Stored data entries:
Start of Block
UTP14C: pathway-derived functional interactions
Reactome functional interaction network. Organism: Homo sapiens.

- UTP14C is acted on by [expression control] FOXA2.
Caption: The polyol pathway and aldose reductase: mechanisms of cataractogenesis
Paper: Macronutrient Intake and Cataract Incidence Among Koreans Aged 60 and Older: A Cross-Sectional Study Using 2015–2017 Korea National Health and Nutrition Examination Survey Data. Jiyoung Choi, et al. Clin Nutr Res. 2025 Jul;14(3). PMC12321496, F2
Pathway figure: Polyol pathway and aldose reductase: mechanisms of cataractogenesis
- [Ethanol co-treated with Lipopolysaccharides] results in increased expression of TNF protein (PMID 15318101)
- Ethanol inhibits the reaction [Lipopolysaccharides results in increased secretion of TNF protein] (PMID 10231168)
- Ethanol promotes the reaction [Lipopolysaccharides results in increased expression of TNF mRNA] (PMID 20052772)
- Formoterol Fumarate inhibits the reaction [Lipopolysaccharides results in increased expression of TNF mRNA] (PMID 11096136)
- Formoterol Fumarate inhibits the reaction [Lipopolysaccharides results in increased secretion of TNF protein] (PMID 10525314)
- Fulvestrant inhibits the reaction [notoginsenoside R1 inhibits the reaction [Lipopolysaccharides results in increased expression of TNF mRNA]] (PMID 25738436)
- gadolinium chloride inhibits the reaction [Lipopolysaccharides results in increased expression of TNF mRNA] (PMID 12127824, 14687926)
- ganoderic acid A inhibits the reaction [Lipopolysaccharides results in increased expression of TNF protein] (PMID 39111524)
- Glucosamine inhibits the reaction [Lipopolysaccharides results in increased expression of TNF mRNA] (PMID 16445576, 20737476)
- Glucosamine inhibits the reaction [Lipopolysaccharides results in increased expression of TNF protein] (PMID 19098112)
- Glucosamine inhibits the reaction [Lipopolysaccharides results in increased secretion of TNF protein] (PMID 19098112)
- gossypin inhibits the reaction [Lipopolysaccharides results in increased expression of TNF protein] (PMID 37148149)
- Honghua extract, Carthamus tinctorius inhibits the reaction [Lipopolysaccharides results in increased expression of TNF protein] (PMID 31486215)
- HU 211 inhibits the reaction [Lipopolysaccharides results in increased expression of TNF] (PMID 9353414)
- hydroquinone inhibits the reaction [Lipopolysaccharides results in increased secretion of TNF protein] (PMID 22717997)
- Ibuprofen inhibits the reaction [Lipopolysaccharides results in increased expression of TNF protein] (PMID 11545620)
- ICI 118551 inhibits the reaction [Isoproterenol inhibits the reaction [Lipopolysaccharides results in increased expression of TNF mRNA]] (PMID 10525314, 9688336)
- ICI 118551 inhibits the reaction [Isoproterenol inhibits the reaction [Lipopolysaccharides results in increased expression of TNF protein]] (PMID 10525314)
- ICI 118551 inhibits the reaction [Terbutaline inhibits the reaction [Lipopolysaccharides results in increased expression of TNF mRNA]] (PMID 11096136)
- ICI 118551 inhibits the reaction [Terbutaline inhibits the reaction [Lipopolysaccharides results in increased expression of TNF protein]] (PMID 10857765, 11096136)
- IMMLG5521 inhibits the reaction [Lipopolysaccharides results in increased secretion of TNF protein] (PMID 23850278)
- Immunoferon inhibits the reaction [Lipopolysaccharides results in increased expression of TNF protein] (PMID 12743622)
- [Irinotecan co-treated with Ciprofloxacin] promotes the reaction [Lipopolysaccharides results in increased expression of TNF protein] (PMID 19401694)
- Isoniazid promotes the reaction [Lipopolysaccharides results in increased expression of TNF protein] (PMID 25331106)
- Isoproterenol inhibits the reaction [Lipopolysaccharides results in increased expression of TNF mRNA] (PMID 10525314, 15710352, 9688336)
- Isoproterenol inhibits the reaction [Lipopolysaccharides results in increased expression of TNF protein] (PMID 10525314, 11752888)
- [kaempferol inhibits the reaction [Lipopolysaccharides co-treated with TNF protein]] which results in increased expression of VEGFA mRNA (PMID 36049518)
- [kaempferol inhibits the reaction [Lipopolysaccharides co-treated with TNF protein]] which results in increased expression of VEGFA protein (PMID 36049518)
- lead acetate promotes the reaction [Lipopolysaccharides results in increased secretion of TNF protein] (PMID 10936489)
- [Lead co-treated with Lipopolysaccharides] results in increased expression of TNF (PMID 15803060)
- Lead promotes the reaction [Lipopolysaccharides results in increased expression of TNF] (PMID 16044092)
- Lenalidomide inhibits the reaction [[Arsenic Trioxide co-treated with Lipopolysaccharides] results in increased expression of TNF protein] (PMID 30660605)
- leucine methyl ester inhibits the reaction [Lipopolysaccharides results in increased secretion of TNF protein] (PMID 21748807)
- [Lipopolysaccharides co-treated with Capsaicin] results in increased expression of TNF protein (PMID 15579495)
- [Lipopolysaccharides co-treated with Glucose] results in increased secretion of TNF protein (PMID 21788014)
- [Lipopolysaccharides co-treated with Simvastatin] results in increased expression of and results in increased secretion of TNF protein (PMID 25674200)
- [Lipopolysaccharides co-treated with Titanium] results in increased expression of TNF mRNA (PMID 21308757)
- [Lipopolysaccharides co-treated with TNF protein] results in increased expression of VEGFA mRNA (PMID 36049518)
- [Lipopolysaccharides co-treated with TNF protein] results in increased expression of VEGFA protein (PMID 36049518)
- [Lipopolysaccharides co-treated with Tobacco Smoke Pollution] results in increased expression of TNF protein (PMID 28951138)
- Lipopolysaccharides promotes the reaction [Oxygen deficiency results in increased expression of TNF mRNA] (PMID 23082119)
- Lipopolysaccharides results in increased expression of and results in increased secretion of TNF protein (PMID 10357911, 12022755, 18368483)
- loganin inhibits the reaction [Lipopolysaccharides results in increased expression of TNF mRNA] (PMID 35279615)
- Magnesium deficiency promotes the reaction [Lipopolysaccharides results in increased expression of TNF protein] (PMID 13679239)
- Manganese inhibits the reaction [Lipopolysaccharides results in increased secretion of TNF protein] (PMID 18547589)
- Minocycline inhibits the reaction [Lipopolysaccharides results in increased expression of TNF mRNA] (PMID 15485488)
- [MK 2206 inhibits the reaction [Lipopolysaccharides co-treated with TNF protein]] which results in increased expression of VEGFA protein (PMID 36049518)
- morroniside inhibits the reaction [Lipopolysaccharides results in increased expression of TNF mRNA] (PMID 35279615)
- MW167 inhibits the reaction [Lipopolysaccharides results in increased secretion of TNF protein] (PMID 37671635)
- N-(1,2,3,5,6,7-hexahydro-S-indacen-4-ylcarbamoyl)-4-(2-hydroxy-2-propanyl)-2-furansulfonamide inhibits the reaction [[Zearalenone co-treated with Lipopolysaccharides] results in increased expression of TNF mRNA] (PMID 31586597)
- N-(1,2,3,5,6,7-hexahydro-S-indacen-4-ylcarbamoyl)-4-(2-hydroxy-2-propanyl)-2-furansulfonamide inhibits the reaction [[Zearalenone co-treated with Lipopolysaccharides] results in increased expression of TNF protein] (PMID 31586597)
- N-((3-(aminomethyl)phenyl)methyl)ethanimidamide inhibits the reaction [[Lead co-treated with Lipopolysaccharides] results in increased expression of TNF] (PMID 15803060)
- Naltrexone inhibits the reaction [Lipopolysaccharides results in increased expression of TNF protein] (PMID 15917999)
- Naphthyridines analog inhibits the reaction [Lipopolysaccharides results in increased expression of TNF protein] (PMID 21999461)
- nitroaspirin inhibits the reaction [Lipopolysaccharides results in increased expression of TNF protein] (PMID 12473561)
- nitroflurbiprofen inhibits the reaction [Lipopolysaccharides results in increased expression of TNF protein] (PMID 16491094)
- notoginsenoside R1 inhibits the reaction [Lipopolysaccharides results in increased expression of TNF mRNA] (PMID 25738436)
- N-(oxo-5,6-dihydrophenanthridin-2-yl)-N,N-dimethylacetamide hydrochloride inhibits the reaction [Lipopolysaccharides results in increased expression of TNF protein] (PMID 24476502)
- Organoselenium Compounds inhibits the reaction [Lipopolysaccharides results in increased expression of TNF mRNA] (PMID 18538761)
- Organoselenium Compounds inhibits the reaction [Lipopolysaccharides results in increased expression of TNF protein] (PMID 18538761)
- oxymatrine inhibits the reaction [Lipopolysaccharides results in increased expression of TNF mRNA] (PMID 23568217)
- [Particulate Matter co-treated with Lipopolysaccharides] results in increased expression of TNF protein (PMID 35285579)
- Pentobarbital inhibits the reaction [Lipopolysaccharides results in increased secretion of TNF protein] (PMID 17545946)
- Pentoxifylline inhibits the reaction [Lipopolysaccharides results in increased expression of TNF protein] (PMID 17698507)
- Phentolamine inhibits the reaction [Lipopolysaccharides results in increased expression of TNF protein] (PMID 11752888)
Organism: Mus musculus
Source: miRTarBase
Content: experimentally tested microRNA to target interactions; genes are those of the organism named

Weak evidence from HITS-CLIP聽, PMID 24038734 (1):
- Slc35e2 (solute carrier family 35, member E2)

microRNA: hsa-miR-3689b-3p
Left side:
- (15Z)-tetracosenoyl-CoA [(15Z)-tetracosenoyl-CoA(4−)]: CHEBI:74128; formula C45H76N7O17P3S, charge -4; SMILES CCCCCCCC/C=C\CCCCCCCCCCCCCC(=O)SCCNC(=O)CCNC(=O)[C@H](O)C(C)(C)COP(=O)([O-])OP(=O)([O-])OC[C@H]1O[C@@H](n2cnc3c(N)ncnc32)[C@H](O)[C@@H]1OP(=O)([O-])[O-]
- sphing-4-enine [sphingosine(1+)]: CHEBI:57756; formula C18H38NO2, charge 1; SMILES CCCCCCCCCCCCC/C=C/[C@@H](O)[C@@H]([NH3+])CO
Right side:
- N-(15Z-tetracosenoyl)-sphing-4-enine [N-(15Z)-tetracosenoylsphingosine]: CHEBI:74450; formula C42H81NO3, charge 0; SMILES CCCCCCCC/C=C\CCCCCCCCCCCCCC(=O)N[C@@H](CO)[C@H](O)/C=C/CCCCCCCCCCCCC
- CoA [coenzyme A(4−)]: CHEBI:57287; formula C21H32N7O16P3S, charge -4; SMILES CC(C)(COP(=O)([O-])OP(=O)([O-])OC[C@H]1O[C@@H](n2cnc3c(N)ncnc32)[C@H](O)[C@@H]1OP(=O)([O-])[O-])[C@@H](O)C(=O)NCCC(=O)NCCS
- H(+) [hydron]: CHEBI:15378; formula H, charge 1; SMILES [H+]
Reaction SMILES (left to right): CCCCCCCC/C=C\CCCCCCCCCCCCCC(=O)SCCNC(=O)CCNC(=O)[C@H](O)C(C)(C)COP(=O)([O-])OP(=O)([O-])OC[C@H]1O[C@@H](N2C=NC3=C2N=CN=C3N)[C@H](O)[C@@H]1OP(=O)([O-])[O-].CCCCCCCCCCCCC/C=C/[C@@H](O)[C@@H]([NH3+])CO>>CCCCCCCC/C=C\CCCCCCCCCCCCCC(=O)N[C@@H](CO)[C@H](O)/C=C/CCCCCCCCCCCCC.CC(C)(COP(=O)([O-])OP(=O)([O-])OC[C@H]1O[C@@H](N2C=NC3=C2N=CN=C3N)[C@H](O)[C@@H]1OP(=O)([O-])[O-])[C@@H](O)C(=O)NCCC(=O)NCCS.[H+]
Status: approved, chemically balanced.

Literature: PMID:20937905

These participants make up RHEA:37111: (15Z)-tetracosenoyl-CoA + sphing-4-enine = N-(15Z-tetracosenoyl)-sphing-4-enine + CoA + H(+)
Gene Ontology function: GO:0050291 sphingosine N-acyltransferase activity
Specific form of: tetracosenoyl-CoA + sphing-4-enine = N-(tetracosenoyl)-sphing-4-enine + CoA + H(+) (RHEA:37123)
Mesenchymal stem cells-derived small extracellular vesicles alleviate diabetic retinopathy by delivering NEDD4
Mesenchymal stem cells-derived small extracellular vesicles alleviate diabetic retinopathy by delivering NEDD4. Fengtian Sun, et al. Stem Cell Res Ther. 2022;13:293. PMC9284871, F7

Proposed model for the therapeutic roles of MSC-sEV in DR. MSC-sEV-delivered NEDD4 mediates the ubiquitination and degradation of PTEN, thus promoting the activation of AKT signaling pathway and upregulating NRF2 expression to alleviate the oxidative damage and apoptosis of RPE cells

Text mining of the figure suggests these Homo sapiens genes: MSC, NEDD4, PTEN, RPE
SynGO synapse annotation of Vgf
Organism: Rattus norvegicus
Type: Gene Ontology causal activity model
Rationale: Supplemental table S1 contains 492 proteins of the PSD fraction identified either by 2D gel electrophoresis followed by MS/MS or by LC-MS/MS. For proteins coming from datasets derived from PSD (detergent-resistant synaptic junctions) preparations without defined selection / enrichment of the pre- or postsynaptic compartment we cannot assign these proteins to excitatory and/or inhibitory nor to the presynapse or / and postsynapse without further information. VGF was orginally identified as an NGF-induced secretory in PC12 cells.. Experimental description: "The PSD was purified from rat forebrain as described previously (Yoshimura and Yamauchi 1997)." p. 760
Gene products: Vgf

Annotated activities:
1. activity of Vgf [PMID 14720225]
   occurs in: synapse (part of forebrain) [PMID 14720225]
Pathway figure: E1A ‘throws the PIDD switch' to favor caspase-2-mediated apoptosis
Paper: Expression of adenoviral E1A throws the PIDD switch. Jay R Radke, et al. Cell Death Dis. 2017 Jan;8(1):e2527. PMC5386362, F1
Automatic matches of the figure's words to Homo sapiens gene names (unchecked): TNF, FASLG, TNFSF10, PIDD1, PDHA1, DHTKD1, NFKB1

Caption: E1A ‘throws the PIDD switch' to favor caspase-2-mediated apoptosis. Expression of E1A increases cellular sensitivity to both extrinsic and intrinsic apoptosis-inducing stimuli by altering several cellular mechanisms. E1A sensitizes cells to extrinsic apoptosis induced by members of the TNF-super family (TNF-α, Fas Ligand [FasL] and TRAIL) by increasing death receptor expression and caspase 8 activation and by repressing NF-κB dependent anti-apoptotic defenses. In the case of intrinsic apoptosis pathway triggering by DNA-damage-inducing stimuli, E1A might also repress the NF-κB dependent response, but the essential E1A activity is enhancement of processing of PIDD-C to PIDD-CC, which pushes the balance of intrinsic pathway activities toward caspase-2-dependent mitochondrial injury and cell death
End of Block
- **Problem statement**: Using the entries above, quote each line verbatim from the first through the line that contains "Paper: Macronutrient Intake".

- **Response**:
UTP14C: pathway-derived functional interactions
Reactome functional interaction network. Organism: Homo sapiens.

- UTP14C is acted on by [expression control] FOXA2.
Caption: The polyol pathway and aldose reductase: mechanisms of cataractogenesis
Paper: Macronutrient Intake and Cataract Incidence Among Koreans Aged 60 and Older: A Cross-Sectional Study Using 2015–2017 Korea National Health and Nutrition Examination Survey Data. Jiyoung Choi, et al. Clin Nutr Res. 2025 Jul;14(3). PMC12321496, F2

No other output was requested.